== RECORD EXCERPTS ==

# signaling receptor complex adaptor activity

Organism: Macaca mulatta
Source: Gene Ontology annotations
Aspect: molecular function
Evidence codes: IBA biological aspect of ancestor; IEA electronic annotation; ISS sequence or structural similarity

The binding activity of a molecule that provides a physical support for the assembly of a multiprotein receptor signaling complex.

Genes annotated directly (4):
- GRB10 (growth factor receptor bound protein 10): enables, IBA; IEA
- MAGI2 (membrane associated guanylate kinase, WW and PDZ domain containing 2): enables, IBA; IEA; ISS
- SORBS1 (sorbin and SH3 domain containing 1): enables, IBA; IEA
- SPATA2 (spermatogenesis associated 2): enables, IBA; IEA

Genes annotated directly: enables, IBA (9):
- CD19 (CD19 molecule)
- GNB1 (G protein subunit beta 1)
- GNB2 (G protein subunit beta 2)
- GNB3 (G protein subunit beta 3)
- GNB4 (G protein subunit beta 4)
- GNB5 (G protein subunit beta 5)
- LAT (linker for activation of T cells)
- MAPK8IP3 (mitogen-activated protein kinase 8 interacting protein 3)
- SPAG9 (sperm associated antigen 9)

Genes annotated directly: enables, IEA (10):
CDH5, CRK, GNGT1, IRS1, LDLRAP1, LRRK2, NUP62, PTPN11, SH2B3, SHB

Further genes annotated to more specific terms (16):
IRS2, GRB2, HOMER2, IRS4, FRS3, TRADD, SH2B2, DOK2, GAB2, FRS2, SHANK2, SHANK3, GAB4, SHANK1, SHC1, STAP1

Identifier: GO:0030159
Synonyms: receptor signaling complex adaptor activity; receptor signaling complex scaffold activity; receptor signaling complex scaffold protein activity; receptor signalling complex adaptor activity; receptor signalling complex scaffold activity
Parent terms: is a signaling adaptor activity
Child terms with annotated genes: transmembrane receptor protein tyrosine kinase adaptor activity (14); synaptic receptor adaptor activity (4)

===

◆ **ACTIVITY**
In the records above, the line with "SHANK1, SHC1, STAP1" marks the start and the line with "Parent terms: is a signaling adaptor activity" marks the end; copy that stretch exactly, both lines included, and nothing else.

◆ **REPLY TO THE EXERCISE**
IRS2, GRB2, HOMER2, IRS4, FRS3, TRADD, SH2B2, DOK2, GAB2, FRS2, SHANK2, SHANK3, GAB4, SHANK1, SHC1, STAP1

Identifier: GO:0030159
Synonyms: receptor signaling complex adaptor activity; receptor signaling complex scaffold activity; receptor signaling complex scaffold protein activity; receptor signalling complex adaptor activity; receptor signalling complex scaffold activity
Parent terms: is a signaling adaptor activity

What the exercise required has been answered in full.